Continuing the path of authoritarianism will further erode the rule of law and generate more human rights violations and suffering for citizens.

It is urgent to stop the drip massacre that takes place in Venezuela every day and to investigate and punish all the perpetrators and masterminds of human rights abuses in the context of police and/or military operations.

In a future report, we will present the balance of the first two months of 2021, in which the projections indicate that the systematic pattern of extrajudicial executions has been maintained across the country, with a special mention of the operation carried out in the La Vega parish of Caracas, at the beginning of January, in which 23 deaths at the hands of the police forces were registered.

As an institutional structure favorable to impunity is established in the country, the action of independent investigation mechanisms that contribute to holding human rights violators accountable becomes increasingly important and necessary.

In the same way, the work being carried out by the UN Fact-Finding Mission established, the exhortation of the UN High Commissioner for Human Rights on the dissolution of the FAES, and the first pronouncement of the Office of the Prosecutor of the International Criminal Court, who considers that there are grounds to believe that crimes against humanity have been committed in Venezuela, brings hope for the achievement of justice.

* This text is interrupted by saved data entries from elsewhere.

24hDMCAPerturbationInput (HigherPlantsModelling/Frontiers-in-Plant-Science): Reactions with no subsystem
Organism: an organism or community that the file does not name
26 reactions.

- H2O [d] + PGIA [cytosol] => Glycolate [cytosol] + Pi [cytosol]. PGP, no gene assigned.
- Glycolate [compartment p] + O2 [d] => Glyoxylate [compartment p] + H2O2 [d]. GOXper, no gene assigned.
- Glyoxylate + Serine => Glycine + hydroxypyruvate in the compartment p. SGTper, no gene assigned.
- NADH + hydroxypyruvate => Glycerate + NAD in the compartment p. HPRper, no gene assigned.
- Glutamate + Glyoxylate => Glycine + Oxoglutarate in the compartment p. GTper, no gene assigned.
- H2O2 => H2O + 0.5 O2 in the d. Catalasec, no gene assigned.
- ATP + Glycerate => 3PGA + ADP in the cytosol. GK, no gene assigned.
- ATP + H2O => ADP + Phosphate in the d. ATPase_cyt, no gene assigned.
- ATP [cytosol] + H2O [d] => ADP [cytosol] + Pi [cytosol]. ATPase_cl, no gene assigned.
- ATP [mitochondrion] + H2O [d] => ADP [mitochondrion] + Pi [mitochondrion]. ATPase_mit, no gene assigned.
- NADPH + O2 => H2O + NADP in the d. NADPHoxidase_cyt, no gene assigned.
- NADPH [cytosol] + O2 [d] => H2O [d] + NADP [cytosol]. NADPHoxidase_cl, no gene assigned.
- NADPH [mitochondrion] + O2 [d] => H2O [d] + NADP [mitochondrion]. NADPHoxidase_mit, no gene assigned.
- H2O [nucleus] + PGIA [cytosol] => Glycolate [cytosol] + Pi [cytosol]. PGP_n, no gene assigned.
- Glycolate [compartment p] + O2 [nucleus] => Glyoxylate [compartment p] + H2O2 [nucleus]. GOXper_n, no gene assigned.
- Glyoxylate + Serine => Glycine + hydroxypyruvate in the compartment p. SGTper_n, no gene assigned.
- NADH + hydroxypyruvate => Glycerate + NAD in the compartment p. HPRper_n, no gene assigned.
- Glutamate + Glyoxylate => Glycine + Oxoglutarate in the compartment p. GTper_n, no gene assigned.
- H2O2 => H2O + 0.5 O2 in the nucleus. Catalasec_n, no gene assigned.
- ATP + Glycerate => 3PGA + ADP in the cytosol. GK_n, no gene assigned.
- ATP + H2O => ADP + Phosphate in the nucleus. ATPase_cyt_night, no gene assigned.
- ATP [cytosol] + H2O [nucleus] => ADP [cytosol] + Pi [cytosol]. ATPase_cl_night, no gene assigned.
- ATP [mitochondrion] + H2O [nucleus] => ADP [mitochondrion] + Pi [mitochondrion]. ATPase_mit_night, no gene assigned.
- NADPH + O2 => H2O + NADP in the nucleus. NADPHoxidase_cyt_night, no gene assigned.
- NADPH [cytosol] + O2 [nucleus] => H2O [nucleus] + NADP [cytosol]. NADPHoxidase_cl_night, no gene assigned.
- NADPH [mitochondrion] + O2 [nucleus] => H2O [nucleus] + NADP [mitochondrion]. NADPHoxidase_mit_night, no gene assigned.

The authorities continue to fail to comply with the recommendations of international human rights organizations; they persist in maintaining a security policy that does not respect the right to life and other human rights, the crimes are not investigated and perpetrators are not punished, including the chains of command of those responsible for thousands of alleged executions.

Police and military forces acting outside the Constitution and the law generate greater suffering in the Venezuelan population, increase insecurity, and sponsor an increase in violence.